Aim of the exercise |
Across the material below, how many lines contain the word "Orthophosphate"? Give only the number.

Supplied entries |
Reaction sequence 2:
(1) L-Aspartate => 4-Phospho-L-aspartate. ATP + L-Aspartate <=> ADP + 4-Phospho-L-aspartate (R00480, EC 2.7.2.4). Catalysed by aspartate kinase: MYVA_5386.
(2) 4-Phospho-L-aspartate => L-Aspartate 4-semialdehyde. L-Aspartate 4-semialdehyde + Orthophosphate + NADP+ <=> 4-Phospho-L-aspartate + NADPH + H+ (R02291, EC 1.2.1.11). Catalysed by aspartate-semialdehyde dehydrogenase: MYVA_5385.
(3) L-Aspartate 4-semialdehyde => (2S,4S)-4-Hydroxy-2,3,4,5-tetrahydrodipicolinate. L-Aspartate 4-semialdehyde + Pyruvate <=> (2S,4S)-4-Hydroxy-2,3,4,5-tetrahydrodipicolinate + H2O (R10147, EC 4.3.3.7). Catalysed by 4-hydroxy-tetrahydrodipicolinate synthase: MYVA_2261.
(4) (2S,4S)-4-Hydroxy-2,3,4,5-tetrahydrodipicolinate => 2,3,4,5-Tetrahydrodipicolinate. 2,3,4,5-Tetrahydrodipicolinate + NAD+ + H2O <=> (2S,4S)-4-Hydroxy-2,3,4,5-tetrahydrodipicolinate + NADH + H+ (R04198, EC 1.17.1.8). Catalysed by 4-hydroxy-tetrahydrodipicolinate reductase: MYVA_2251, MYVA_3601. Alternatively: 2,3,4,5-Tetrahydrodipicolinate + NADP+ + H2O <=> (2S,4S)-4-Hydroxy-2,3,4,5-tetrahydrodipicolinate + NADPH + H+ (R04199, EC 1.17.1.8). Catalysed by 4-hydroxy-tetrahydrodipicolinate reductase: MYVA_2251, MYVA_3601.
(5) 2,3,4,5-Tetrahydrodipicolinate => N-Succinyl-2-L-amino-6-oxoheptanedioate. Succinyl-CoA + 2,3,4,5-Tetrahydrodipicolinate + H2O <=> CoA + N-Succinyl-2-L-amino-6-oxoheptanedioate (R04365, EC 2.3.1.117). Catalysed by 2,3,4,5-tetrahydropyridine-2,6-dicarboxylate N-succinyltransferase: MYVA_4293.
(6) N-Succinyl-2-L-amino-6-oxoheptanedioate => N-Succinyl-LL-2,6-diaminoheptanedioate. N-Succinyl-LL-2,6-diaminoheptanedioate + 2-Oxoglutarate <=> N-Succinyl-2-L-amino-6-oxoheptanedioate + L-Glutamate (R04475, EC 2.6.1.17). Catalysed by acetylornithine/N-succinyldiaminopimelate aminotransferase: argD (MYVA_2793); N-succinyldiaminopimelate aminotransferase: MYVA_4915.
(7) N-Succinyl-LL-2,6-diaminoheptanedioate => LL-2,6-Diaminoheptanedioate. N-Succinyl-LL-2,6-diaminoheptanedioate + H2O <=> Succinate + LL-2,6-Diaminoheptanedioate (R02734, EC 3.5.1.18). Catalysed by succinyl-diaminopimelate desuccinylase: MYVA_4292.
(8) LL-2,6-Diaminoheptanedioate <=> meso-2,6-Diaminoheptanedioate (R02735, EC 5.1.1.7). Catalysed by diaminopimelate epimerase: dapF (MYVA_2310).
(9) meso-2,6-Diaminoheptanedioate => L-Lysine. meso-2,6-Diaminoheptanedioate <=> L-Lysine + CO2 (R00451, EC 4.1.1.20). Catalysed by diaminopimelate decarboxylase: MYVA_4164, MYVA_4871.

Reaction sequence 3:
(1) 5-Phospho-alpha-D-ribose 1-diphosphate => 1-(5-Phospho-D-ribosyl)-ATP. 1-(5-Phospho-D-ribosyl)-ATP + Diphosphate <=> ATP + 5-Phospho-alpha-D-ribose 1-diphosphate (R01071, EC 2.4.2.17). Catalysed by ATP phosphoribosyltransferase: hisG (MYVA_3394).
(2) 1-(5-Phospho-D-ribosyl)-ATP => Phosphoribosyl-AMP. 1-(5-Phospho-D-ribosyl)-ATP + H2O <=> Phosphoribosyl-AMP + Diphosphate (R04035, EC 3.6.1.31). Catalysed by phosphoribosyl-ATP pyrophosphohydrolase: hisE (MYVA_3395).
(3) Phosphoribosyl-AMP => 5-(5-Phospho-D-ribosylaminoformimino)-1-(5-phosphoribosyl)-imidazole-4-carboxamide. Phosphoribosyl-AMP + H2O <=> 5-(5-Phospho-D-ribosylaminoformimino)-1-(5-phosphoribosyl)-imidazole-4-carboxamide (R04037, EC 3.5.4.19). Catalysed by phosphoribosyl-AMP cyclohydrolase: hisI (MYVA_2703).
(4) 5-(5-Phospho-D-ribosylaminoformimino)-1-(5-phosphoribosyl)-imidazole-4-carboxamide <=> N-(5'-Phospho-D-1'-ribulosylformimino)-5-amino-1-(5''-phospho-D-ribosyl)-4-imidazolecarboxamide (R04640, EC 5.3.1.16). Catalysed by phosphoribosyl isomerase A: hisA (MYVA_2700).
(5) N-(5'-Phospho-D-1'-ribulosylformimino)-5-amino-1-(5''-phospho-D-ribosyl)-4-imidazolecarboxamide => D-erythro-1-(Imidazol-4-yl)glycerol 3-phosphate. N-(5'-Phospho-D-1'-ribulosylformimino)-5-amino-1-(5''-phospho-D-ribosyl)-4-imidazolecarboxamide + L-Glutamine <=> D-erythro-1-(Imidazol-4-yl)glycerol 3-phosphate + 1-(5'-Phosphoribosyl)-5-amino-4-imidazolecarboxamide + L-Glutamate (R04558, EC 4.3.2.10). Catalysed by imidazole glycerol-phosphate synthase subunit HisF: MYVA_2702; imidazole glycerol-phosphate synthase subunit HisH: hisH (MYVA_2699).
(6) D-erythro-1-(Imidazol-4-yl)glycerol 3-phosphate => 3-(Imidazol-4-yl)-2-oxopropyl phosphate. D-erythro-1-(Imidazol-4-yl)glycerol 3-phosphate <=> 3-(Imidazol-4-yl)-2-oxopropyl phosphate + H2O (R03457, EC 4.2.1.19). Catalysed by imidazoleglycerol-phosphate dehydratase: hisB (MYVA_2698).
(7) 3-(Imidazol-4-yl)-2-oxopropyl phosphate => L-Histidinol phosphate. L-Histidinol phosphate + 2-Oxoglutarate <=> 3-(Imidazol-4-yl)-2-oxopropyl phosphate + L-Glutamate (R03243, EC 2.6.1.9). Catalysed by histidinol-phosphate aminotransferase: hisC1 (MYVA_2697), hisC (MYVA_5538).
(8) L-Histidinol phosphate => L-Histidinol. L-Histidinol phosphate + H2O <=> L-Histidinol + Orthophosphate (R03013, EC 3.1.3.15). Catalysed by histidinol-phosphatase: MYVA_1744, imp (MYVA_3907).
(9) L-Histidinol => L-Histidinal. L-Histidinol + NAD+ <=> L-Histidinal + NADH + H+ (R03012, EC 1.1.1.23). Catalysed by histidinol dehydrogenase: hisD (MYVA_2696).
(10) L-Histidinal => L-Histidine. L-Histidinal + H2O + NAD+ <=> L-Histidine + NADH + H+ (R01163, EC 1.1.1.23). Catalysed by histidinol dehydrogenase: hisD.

Answer |
2